== What is required ==
In the records that follow, the lines from the one containing "2. Oleoyl-CoA +" to the one containing "Glycolysis via Dihydroxyacetone phosphate", inclusive, are to be given again exactly.

== Supplied material ==
*-*-*

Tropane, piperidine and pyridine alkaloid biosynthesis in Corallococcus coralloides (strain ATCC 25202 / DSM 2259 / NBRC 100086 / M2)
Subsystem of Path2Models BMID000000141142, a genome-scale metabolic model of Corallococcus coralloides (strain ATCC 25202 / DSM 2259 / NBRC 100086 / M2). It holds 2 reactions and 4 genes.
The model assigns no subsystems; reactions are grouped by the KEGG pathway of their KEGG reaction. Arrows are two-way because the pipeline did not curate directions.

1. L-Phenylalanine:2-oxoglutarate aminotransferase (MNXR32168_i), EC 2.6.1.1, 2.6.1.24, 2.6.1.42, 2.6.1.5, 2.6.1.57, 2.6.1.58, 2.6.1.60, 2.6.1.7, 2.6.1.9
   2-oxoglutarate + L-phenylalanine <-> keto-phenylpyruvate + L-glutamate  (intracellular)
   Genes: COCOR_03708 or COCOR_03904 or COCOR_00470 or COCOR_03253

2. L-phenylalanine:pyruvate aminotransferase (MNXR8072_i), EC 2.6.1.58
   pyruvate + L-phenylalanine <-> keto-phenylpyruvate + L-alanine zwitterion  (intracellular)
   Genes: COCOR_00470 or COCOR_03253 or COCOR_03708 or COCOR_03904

*-*-*

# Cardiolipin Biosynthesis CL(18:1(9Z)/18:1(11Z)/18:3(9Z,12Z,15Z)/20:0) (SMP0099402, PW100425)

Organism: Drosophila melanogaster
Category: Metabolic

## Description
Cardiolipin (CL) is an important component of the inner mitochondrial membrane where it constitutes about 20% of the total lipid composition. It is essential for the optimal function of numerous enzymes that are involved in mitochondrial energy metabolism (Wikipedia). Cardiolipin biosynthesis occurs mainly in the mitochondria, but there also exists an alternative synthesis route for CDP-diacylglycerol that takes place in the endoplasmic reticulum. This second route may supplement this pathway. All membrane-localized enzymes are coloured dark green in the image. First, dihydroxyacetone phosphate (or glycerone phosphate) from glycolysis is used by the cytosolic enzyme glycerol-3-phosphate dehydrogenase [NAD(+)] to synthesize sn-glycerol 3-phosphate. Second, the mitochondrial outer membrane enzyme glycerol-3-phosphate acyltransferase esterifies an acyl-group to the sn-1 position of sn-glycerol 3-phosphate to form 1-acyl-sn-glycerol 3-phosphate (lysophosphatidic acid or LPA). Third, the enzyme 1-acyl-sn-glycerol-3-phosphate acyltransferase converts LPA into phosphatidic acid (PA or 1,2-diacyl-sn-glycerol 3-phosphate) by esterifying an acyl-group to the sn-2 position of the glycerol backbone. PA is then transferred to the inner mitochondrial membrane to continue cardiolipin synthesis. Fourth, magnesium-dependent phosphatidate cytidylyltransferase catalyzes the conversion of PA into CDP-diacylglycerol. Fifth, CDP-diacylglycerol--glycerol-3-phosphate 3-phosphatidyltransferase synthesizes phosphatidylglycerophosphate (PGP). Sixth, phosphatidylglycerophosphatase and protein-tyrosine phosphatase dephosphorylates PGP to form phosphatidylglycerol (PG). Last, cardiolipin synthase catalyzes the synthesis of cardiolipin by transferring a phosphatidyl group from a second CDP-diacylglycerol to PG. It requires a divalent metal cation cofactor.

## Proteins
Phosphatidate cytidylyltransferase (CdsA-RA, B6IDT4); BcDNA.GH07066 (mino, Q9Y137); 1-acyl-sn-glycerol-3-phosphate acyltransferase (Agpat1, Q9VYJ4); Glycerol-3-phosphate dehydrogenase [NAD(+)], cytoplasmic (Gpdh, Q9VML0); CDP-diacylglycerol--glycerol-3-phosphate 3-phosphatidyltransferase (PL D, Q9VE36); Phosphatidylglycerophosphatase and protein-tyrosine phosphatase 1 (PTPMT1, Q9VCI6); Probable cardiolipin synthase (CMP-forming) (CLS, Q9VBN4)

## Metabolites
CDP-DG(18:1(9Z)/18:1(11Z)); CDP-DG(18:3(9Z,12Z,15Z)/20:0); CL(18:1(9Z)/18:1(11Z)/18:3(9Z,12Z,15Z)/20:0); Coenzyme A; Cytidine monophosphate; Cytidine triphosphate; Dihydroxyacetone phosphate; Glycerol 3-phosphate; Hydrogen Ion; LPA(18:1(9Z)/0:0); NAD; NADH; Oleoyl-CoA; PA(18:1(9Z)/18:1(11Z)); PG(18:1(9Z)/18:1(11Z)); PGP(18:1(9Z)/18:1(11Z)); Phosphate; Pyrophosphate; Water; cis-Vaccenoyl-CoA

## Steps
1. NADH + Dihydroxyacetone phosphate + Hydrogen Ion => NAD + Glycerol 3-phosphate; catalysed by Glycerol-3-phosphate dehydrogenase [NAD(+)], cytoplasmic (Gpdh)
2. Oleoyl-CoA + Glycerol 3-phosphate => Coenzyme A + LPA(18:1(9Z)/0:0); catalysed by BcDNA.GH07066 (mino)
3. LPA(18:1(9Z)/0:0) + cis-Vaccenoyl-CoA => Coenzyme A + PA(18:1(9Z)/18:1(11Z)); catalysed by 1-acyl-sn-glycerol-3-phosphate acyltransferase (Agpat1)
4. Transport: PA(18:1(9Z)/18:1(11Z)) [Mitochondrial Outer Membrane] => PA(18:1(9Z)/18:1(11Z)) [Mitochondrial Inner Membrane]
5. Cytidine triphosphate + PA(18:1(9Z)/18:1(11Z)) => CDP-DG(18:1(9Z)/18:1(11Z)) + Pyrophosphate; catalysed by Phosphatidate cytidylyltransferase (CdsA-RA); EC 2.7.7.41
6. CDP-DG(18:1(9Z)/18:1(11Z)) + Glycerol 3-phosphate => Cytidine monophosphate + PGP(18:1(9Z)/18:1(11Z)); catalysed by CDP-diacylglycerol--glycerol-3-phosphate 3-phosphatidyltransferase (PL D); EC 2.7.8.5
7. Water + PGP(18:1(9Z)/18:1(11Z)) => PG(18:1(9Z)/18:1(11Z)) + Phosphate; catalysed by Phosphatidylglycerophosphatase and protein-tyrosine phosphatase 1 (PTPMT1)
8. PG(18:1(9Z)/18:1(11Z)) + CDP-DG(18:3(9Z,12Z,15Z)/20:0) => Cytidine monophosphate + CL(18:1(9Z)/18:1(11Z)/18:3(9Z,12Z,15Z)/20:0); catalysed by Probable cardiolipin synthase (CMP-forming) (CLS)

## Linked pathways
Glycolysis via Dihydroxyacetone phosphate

*-*-*

== Solution ==
2. Oleoyl-CoA + Glycerol 3-phosphate => Coenzyme A + LPA(18:1(9Z)/0:0); catalysed by BcDNA.GH07066 (mino)
3. LPA(18:1(9Z)/0:0) + cis-Vaccenoyl-CoA => Coenzyme A + PA(18:1(9Z)/18:1(11Z)); catalysed by 1-acyl-sn-glycerol-3-phosphate acyltransferase (Agpat1)
4. Transport: PA(18:1(9Z)/18:1(11Z)) [Mitochondrial Outer Membrane] => PA(18:1(9Z)/18:1(11Z)) [Mitochondrial Inner Membrane]
5. Cytidine triphosphate + PA(18:1(9Z)/18:1(11Z)) => CDP-DG(18:1(9Z)/18:1(11Z)) + Pyrophosphate; catalysed by Phosphatidate cytidylyltransferase (CdsA-RA); EC 2.7.7.41
6. CDP-DG(18:1(9Z)/18:1(11Z)) + Glycerol 3-phosphate => Cytidine monophosphate + PGP(18:1(9Z)/18:1(11Z)); catalysed by CDP-diacylglycerol--glycerol-3-phosphate 3-phosphatidyltransferase (PL D); EC 2.7.8.5
7. Water + PGP(18:1(9Z)/18:1(11Z)) => PG(18:1(9Z)/18:1(11Z)) + Phosphate; catalysed by Phosphatidylglycerophosphatase and protein-tyrosine phosphatase 1 (PTPMT1)
8. PG(18:1(9Z)/18:1(11Z)) + CDP-DG(18:3(9Z,12Z,15Z)/20:0) => Cytidine monophosphate + CL(18:1(9Z)/18:1(11Z)/18:3(9Z,12Z,15Z)/20:0); catalysed by Probable cardiolipin synthase (CMP-forming) (CLS)

## Linked pathways
Glycolysis via Dihydroxyacetone phosphate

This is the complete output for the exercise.